Go through the following data and transcribe exactly the stretch of lines from the one holding "2 H(+) [RHEA:14161]" to the one holding "Pathway: L-methionine biosynthesis", both included.

+++

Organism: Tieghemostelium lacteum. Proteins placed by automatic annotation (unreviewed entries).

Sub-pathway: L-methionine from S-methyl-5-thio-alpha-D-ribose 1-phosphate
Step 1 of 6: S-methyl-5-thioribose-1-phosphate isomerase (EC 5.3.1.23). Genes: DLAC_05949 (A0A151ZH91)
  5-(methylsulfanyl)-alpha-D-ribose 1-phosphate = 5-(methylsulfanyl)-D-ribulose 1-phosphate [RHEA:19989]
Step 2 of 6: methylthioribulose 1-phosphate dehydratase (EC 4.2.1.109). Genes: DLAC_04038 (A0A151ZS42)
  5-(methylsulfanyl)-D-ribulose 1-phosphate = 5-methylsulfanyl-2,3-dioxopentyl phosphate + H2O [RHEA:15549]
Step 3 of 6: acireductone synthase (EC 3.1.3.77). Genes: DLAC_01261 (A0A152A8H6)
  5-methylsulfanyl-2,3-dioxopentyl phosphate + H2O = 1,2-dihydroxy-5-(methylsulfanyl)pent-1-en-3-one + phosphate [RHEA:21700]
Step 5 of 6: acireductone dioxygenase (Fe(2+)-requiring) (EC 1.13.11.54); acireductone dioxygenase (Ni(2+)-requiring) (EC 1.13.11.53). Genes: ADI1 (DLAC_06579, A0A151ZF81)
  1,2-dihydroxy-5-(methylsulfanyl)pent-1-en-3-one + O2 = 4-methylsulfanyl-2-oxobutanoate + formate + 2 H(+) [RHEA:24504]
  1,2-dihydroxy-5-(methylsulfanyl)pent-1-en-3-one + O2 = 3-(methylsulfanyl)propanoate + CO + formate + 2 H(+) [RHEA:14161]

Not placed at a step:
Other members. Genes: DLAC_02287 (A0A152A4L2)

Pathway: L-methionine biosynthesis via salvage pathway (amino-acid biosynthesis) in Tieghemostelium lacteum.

+++

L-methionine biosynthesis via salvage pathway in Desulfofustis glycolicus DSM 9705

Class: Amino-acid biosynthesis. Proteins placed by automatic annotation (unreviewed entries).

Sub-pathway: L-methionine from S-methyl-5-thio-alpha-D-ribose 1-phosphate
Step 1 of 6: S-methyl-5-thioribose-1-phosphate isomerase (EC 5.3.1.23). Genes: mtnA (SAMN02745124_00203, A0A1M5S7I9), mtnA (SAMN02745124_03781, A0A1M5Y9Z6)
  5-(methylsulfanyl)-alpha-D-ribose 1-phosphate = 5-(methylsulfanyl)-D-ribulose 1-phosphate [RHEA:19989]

+++

Result of the exercise —
  1,2-dihydroxy-5-(methylsulfanyl)pent-1-en-3-one + O2 = 3-(methylsulfanyl)propanoate + CO + formate + 2 H(+) [RHEA:14161]

Not placed at a step:
Other members. Genes: DLAC_02287 (A0A152A4L2)

Pathway: L-methionine biosynthesis via salvage pathway (amino-acid biosynthesis) in Tieghemostelium lacteum.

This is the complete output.